#### Your objective
Return the following from the records below: each line, word for word, starting with the line that contains "3. 2,5-Diaminopyrimidine nucleoside" and going on through the line that contains "10. From the", with nothing outside that range.

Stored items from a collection
******************************
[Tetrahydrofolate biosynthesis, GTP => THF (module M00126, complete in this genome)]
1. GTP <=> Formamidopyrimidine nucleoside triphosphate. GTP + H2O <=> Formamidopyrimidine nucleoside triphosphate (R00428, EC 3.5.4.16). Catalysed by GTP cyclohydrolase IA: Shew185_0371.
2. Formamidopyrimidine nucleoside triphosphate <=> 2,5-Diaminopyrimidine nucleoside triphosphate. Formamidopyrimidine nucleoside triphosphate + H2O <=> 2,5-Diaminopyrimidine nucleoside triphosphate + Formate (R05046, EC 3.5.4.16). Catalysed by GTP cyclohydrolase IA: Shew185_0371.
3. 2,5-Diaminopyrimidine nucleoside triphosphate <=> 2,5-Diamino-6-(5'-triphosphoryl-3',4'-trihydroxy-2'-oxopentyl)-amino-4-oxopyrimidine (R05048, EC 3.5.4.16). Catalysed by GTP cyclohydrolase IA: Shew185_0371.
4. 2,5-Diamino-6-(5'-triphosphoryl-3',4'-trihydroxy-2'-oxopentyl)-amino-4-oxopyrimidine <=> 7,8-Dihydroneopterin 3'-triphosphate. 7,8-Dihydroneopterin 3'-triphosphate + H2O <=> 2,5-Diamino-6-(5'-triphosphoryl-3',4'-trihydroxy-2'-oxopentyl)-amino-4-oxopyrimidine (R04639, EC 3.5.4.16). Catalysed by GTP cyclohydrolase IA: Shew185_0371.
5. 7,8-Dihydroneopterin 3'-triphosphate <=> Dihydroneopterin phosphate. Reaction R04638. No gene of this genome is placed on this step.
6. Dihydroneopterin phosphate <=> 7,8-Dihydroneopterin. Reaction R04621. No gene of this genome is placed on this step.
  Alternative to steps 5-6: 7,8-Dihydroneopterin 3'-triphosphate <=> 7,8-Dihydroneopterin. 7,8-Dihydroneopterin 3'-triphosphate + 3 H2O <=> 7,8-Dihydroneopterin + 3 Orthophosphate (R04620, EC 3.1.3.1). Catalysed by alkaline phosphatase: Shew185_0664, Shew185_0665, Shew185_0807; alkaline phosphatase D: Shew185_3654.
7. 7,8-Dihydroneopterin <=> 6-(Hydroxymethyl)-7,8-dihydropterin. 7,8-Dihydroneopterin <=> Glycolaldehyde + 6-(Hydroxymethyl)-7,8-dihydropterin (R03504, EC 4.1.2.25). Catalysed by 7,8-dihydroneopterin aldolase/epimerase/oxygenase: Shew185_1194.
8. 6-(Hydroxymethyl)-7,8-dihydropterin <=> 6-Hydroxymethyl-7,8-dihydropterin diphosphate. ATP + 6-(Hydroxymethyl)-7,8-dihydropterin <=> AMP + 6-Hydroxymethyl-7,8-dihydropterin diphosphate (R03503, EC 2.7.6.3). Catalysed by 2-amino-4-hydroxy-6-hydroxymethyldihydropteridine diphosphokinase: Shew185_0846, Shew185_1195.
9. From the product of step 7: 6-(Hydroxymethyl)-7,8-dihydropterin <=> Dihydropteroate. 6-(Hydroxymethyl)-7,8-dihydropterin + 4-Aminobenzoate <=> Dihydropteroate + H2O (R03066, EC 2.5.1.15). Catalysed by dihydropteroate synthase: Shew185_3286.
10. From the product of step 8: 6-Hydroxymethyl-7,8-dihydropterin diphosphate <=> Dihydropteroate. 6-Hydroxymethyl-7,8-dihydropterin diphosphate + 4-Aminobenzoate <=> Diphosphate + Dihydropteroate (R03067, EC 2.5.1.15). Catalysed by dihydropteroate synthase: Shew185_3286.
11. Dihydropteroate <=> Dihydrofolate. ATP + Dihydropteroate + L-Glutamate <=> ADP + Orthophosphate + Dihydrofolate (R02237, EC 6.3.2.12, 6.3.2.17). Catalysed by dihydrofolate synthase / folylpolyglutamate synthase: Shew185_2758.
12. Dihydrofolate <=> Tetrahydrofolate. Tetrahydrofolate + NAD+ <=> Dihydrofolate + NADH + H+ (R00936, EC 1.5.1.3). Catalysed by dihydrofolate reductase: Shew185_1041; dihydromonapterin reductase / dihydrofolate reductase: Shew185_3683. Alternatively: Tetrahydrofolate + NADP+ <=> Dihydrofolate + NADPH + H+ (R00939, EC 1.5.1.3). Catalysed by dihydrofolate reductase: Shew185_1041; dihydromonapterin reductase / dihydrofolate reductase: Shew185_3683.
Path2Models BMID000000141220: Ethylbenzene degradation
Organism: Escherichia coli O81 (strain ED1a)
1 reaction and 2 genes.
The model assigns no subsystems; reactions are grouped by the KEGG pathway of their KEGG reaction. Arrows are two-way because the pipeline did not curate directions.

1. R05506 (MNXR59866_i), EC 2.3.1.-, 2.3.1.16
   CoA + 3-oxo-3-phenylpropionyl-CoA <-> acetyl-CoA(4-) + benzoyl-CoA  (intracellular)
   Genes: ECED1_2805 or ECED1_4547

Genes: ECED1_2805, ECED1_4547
******************************
#### Output for this exercise
3. 2,5-Diaminopyrimidine nucleoside triphosphate <=> 2,5-Diamino-6-(5'-triphosphoryl-3',4'-trihydroxy-2'-oxopentyl)-amino-4-oxopyrimidine (R05048, EC 3.5.4.16). Catalysed by GTP cyclohydrolase IA: Shew185_0371.
4. 2,5-Diamino-6-(5'-triphosphoryl-3',4'-trihydroxy-2'-oxopentyl)-amino-4-oxopyrimidine <=> 7,8-Dihydroneopterin 3'-triphosphate. 7,8-Dihydroneopterin 3'-triphosphate + H2O <=> 2,5-Diamino-6-(5'-triphosphoryl-3',4'-trihydroxy-2'-oxopentyl)-amino-4-oxopyrimidine (R04639, EC 3.5.4.16). Catalysed by GTP cyclohydrolase IA: Shew185_0371.
5. 7,8-Dihydroneopterin 3'-triphosphate <=> Dihydroneopterin phosphate. Reaction R04638. No gene of this genome is placed on this step.
6. Dihydroneopterin phosphate <=> 7,8-Dihydroneopterin. Reaction R04621. No gene of this genome is placed on this step.
  Alternative to steps 5-6: 7,8-Dihydroneopterin 3'-triphosphate <=> 7,8-Dihydroneopterin. 7,8-Dihydroneopterin 3'-triphosphate + 3 H2O <=> 7,8-Dihydroneopterin + 3 Orthophosphate (R04620, EC 3.1.3.1). Catalysed by alkaline phosphatase: Shew185_0664, Shew185_0665, Shew185_0807; alkaline phosphatase D: Shew185_3654.
7. 7,8-Dihydroneopterin <=> 6-(Hydroxymethyl)-7,8-dihydropterin. 7,8-Dihydroneopterin <=> Glycolaldehyde + 6-(Hydroxymethyl)-7,8-dihydropterin (R03504, EC 4.1.2.25). Catalysed by 7,8-dihydroneopterin aldolase/epimerase/oxygenase: Shew185_1194.
8. 6-(Hydroxymethyl)-7,8-dihydropterin <=> 6-Hydroxymethyl-7,8-dihydropterin diphosphate. ATP + 6-(Hydroxymethyl)-7,8-dihydropterin <=> AMP + 6-Hydroxymethyl-7,8-dihydropterin diphosphate (R03503, EC 2.7.6.3). Catalysed by 2-amino-4-hydroxy-6-hydroxymethyldihydropteridine diphosphokinase: Shew185_0846, Shew185_1195.
9. From the product of step 7: 6-(Hydroxymethyl)-7,8-dihydropterin <=> Dihydropteroate. 6-(Hydroxymethyl)-7,8-dihydropterin + 4-Aminobenzoate <=> Dihydropteroate + H2O (R03066, EC 2.5.1.15). Catalysed by dihydropteroate synthase: Shew185_3286.
10. From the product of step 8: 6-Hydroxymethyl-7,8-dihydropterin diphosphate <=> Dihydropteroate. 6-Hydroxymethyl-7,8-dihydropterin diphosphate + 4-Aminobenzoate <=> Diphosphate + Dihydropteroate (R03067, EC 2.5.1.15). Catalysed by dihydropteroate synthase: Shew185_3286.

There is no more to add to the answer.